[De novo purine biosynthesis, PRPP + glutamine => IMP (module M00048, complete in this genome)]
1) 5-Phospho-alpha-D-ribose 1-diphosphate + L-Glutamine => 5-Phosphoribosylamine. 5-Phosphoribosylamine + Diphosphate + L-Glutamate <=> L-Glutamine + 5-Phospho-alpha-D-ribose 1-diphosphate + H2O (R01072, EC 2.4.2.14). Catalysed by amidophosphoribosyltransferase: 101203840.
2) 5-Phosphoribosylamine => 5'-Phosphoribosylglycinamide. ATP + 5-Phosphoribosylamine + Glycine <=> ADP + Orthophosphate + 5'-Phosphoribosylglycinamide (R04144, EC 6.3.4.13). Catalysed by phosphoribosylamine---glycine ligase: 101209253.
3) 5'-Phosphoribosylglycinamide => 5'-Phosphoribosyl-N-formylglycinamide. 10-Formyltetrahydrofolate + 5'-Phosphoribosylglycinamide <=> Tetrahydrofolate + 5'-Phosphoribosyl-N-formylglycinamide (R04325, EC 2.1.2.2). Catalysed by phosphoribosylglycinamide formyltransferase: 101203972.
4) 5'-Phosphoribosyl-N-formylglycinamide => 2-(Formamido)-N1-(5'-phosphoribosyl)acetamidine. ATP + 5'-Phosphoribosyl-N-formylglycinamide + L-Glutamine + H2O <=> ADP + Orthophosphate + 2-(Formamido)-N1-(5'-phosphoribosyl)acetamidine + L-Glutamate (R04463, EC 6.3.5.3). Catalysed by phosphoribosylformylglycinamidine synthase: 101204076.
5) 2-(Formamido)-N1-(5'-phosphoribosyl)acetamidine => Aminoimidazole ribotide. ATP + 2-(Formamido)-N1-(5'-phosphoribosyl)acetamidine <=> ADP + Orthophosphate + Aminoimidazole ribotide (R04208, EC 6.3.3.1). Catalysed by phosphoribosylformylglycinamidine cyclo-ligase: 101203249.
6) Aminoimidazole ribotide => 5-Carboxyamino-1-(5-phospho-D-ribosyl)imidazole. Reaction R07404. No gene of this genome is placed on this step.
7) 5-Carboxyamino-1-(5-phospho-D-ribosyl)imidazole <=> 1-(5-Phospho-D-ribosyl)-5-amino-4-imidazolecarboxylate. Reaction R07405. No gene of this genome is placed on this step.
* Alternative to steps 6-7: Aminoimidazole ribotide <=> 1-(5-Phospho-D-ribosyl)-5-amino-4-imidazolecarboxylate. 1-(5-Phospho-D-ribosyl)-5-amino-4-imidazolecarboxylate <=> Aminoimidazole ribotide + CO2 (R04209, EC 4.1.1.21). Catalysed by phosphoribosylaminoimidazole carboxylase: 101220975.
8) 1-(5-Phospho-D-ribosyl)-5-amino-4-imidazolecarboxylate <=> 1-(5'-Phosphoribosyl)-5-amino-4-(N-succinocarboxamide)-imidazole. ATP + 1-(5-Phospho-D-ribosyl)-5-amino-4-imidazolecarboxylate + L-Aspartate <=> ADP + Orthophosphate + 1-(5'-Phosphoribosyl)-5-amino-4-(N-succinocarboxamide)-imidazole (R04591, EC 6.3.2.6). Catalysed by phosphoribosylaminoimidazole-succinocarboxamide synthase: 101217870.
9) 1-(5'-Phosphoribosyl)-5-amino-4-(N-succinocarboxamide)-imidazole <=> 1-(5'-Phosphoribosyl)-5-amino-4-imidazolecarboxamide. 1-(5'-Phosphoribosyl)-5-amino-4-(N-succinocarboxamide)-imidazole <=> Fumarate + 1-(5'-Phosphoribosyl)-5-amino-4-imidazolecarboxamide (R04559, EC 4.3.2.2). Catalysed by adenylosuccinate lyase: 101209967.
10) 1-(5'-Phosphoribosyl)-5-amino-4-imidazolecarboxamide => 1-(5'-Phosphoribosyl)-5-formamido-4-imidazolecarboxamide. 10-Formyltetrahydrofolate + 1-(5'-Phosphoribosyl)-5-amino-4-imidazolecarboxamide <=> Tetrahydrofolate + 1-(5'-Phosphoribosyl)-5-formamido-4-imidazolecarboxamide (R04560, EC 2.1.2.3). Catalysed by phosphoribosylaminoimidazolecarboxamide formyltransferase / IMP cyclohydrolase: 101206006.
11) 1-(5'-Phosphoribosyl)-5-formamido-4-imidazolecarboxamide <=> IMP. IMP + H2O <=> 1-(5'-Phosphoribosyl)-5-formamido-4-imidazolecarboxamide (R01127, EC 3.5.4.10). Catalysed by phosphoribosylaminoimidazolecarboxamide formyltransferase / IMP cyclohydrolase: 101206006.

[Guanine ribonucleotide biosynthesis, IMP => GDP,GTP (module M00050, complete in this genome)]
1) IMP => Xanthosine 5'-phosphate. IMP + NAD+ + H2O <=> Xanthosine 5'-phosphate + NADH + H+ (R01130, EC 1.1.1.205). Catalysed by IMP dehydrogenase: 101217193.
2) Xanthosine 5'-phosphate => GMP. ATP + Xanthosine 5'-phosphate + Ammonia <=> AMP + Diphosphate + GMP (R01230, EC 6.3.5.2). Catalysed by GMP synthase (glutamine-hydrolysing): 101217911. Alternatively: ATP + Xanthosine 5'-phosphate + L-Glutamine + H2O <=> AMP + Diphosphate + GMP + L-Glutamate (R01231, EC 6.3.5.2). Catalysed by GMP synthase (glutamine-hydrolysing): 101217911.
3) GMP <=> GDP. ATP + GMP <=> ADP + GDP (R00332, EC 2.7.4.8). Catalysed by guanylate kinase: 101205413, 101212263, 101212920, 105434415.
4) GDP <=> GTP. ATP + GDP <=> ADP + GTP (R00330, EC 2.7.4.6). Catalysed by nucleoside-diphosphate kinase: 101210301, 101212831, 101217169.

[Adenine ribonucleotide biosynthesis, IMP => ADP,ATP (module M00049, complete in this genome)]
1) IMP => N6-(1,2-Dicarboxyethyl)-AMP. GTP + IMP + L-Aspartate <=> GDP + Orthophosphate + N6-(1,2-Dicarboxyethyl)-AMP (R01135, EC 6.3.4.4). Catalysed by adenylosuccinate synthase: 101202854.
2) N6-(1,2-Dicarboxyethyl)-AMP => AMP. N6-(1,2-Dicarboxyethyl)-AMP <=> Fumarate + AMP (R01083, EC 4.3.2.2). Catalysed by adenylosuccinate lyase: 101209967.
3) AMP <=> ADP. ATP + AMP <=> 2 ADP (R00127, EC 2.7.4.3). Catalysed by adenylate kinase: 101203230, 101214286, 101215517, 101216714, 101217918, 101221935, 101221997; adenylate kinase: 101214103.
4) ADP <=> ATP. ATP + NDP <=> ADP + Nucleoside triphosphate (R00331, EC 2.7.4.6). Catalysed by nucleoside-diphosphate kinase: 101210301, 101212831, 101217169.

[Deoxyribonucleotide biosynthesis, ADP/GDP/CDP/UDP => dATP/dGTP/dCTP/dUTP (module M00053, complete in this genome)]
1) ADP => dADP. dADP + Thioredoxin disulfide + H2O <=> Thioredoxin + ADP (R02017, EC 1.17.4.1). Catalysed by ribonucleoside-diphosphate reductase subunit M1: 101210105; ribonucleoside-diphosphate reductase subunit M2: 101222416.
2) dADP <=> dATP. ATP + dADP <=> ADP + dATP (R01137, EC 2.7.4.6). Catalysed by nucleoside-diphosphate kinase: 101210301, 101212831, 101217169.
3) New starting compound: GDP => dGDP. dGDP + Thioredoxin disulfide + H2O <=> GDP + Thioredoxin (R02019, EC 1.17.4.1). Catalysed by ribonucleoside-diphosphate reductase subunit M1: 101210105; ribonucleoside-diphosphate reductase subunit M2: 101222416.
4) dGDP <=> dGTP. ATP + dGDP <=> ADP + dGTP (R01857, EC 2.7.4.6). Catalysed by nucleoside-diphosphate kinase: 101210301, 101212831, 101217169.
5) New starting compound: CDP => dCDP. dCDP + Thioredoxin disulfide + H2O <=> Thioredoxin + CDP (R02024, EC 1.17.4.1). Catalysed by ribonucleoside-diphosphate reductase subunit M1: 101210105; ribonucleoside-diphosphate reductase subunit M2: 101222416.
6) dCDP => dCTP. ATP + dCDP <=> ADP + dCTP (R02326, EC 2.7.4.6). Catalysed by nucleoside-diphosphate kinase: 101210301, 101212831, 101217169.
7) New starting compound: UDP => dUDP. dUDP + Thioredoxin disulfide + H2O <=> Thioredoxin + UDP (R02018, EC 1.17.4.1). Catalysed by ribonucleoside-diphosphate reductase subunit M1: 101210105; ribonucleoside-diphosphate reductase subunit M2: 101222416.
8) dUDP => dUTP. ATP + dUDP <=> ADP + dUTP (R02331, EC 2.7.4.6). Catalysed by nucleoside-diphosphate kinase: 101210301, 101212831, 101217169.

[Adenine ribonucleotide degradation, AMP => Urate (module M00958, partly present)]
1) AMP => IMP. AMP + H2O <=> IMP + Ammonia (R00181, EC 3.5.4.6). Catalysed by AMP deaminase: 101212419.
2) IMP => Inosine. IMP + H2O <=> Inosine + Orthophosphate (R01126, EC 3.1.3.5). Catalysed by 5'/3'-nucleotidase: 101203747, 101206491.
3) From the substrate of step 1: AMP => Adenosine. AMP + H2O <=> Adenosine + Orthophosphate (R00183, EC 3.1.3.5). Catalysed by 5'/3'-nucleotidase: 101203747, 101206491.
4) Adenosine => Inosine. Reaction R01560. No gene of this genome is placed on this step.
5) Inosine <=> Hypoxanthine. Reaction R01863. No gene of this genome is placed on this step.
6) Hypoxanthine => Xanthine. Hypoxanthine + NAD+ + H2O <=> Xanthine + NADH + H+ (R01768, EC 1.17.1.4). Catalysed by xanthine dehydrogenase/oxidase: 101211977. Alternatively: Hypoxanthine + Oxygen + H2O <=> Xanthine + Hydrogen peroxide (R01769, EC 1.17.3.2). Catalysed by xanthine dehydrogenase/oxidase: 101211977.
7) Xanthine => Urate. Xanthine + NAD+ + H2O <=> Urate + NADH + H+ (R02103, EC 1.17.1.4). Catalysed by xanthine dehydrogenase/oxidase: 101211977. Alternatively: Xanthine + H2O + Oxygen <=> Urate + Hydrogen peroxide (R02107, EC 1.17.3.2). Catalysed by xanthine dehydrogenase/oxidase: 101211977.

______________________________

The answer must be a verbatim transcription of the entries above, from the first line through the line that contains "5) 2-(Formamido)-N1-(5'-phosphoribosyl)acetamidine =>", and nothing more.

Written response ->
[De novo purine biosynthesis, PRPP + glutamine => IMP (module M00048, complete in this genome)]
1) 5-Phospho-alpha-D-ribose 1-diphosphate + L-Glutamine => 5-Phosphoribosylamine. 5-Phosphoribosylamine + Diphosphate + L-Glutamate <=> L-Glutamine + 5-Phospho-alpha-D-ribose 1-diphosphate + H2O (R01072, EC 2.4.2.14). Catalysed by amidophosphoribosyltransferase: 101203840.
2) 5-Phosphoribosylamine => 5'-Phosphoribosylglycinamide. ATP + 5-Phosphoribosylamine + Glycine <=> ADP + Orthophosphate + 5'-Phosphoribosylglycinamide (R04144, EC 6.3.4.13). Catalysed by phosphoribosylamine---glycine ligase: 101209253.
3) 5'-Phosphoribosylglycinamide => 5'-Phosphoribosyl-N-formylglycinamide. 10-Formyltetrahydrofolate + 5'-Phosphoribosylglycinamide <=> Tetrahydrofolate + 5'-Phosphoribosyl-N-formylglycinamide (R04325, EC 2.1.2.2). Catalysed by phosphoribosylglycinamide formyltransferase: 101203972.
4) 5'-Phosphoribosyl-N-formylglycinamide => 2-(Formamido)-N1-(5'-phosphoribosyl)acetamidine. ATP + 5'-Phosphoribosyl-N-formylglycinamide + L-Glutamine + H2O <=> ADP + Orthophosphate + 2-(Formamido)-N1-(5'-phosphoribosyl)acetamidine + L-Glutamate (R04463, EC 6.3.5.3). Catalysed by phosphoribosylformylglycinamidine synthase: 101204076.
5) 2-(Formamido)-N1-(5'-phosphoribosyl)acetamidine => Aminoimidazole ribotide. ATP + 2-(Formamido)-N1-(5'-phosphoribosyl)acetamidine <=> ADP + Orthophosphate + Aminoimidazole ribotide (R04208, EC 6.3.3.1). Catalysed by phosphoribosylformylglycinamidine cyclo-ligase: 101203249.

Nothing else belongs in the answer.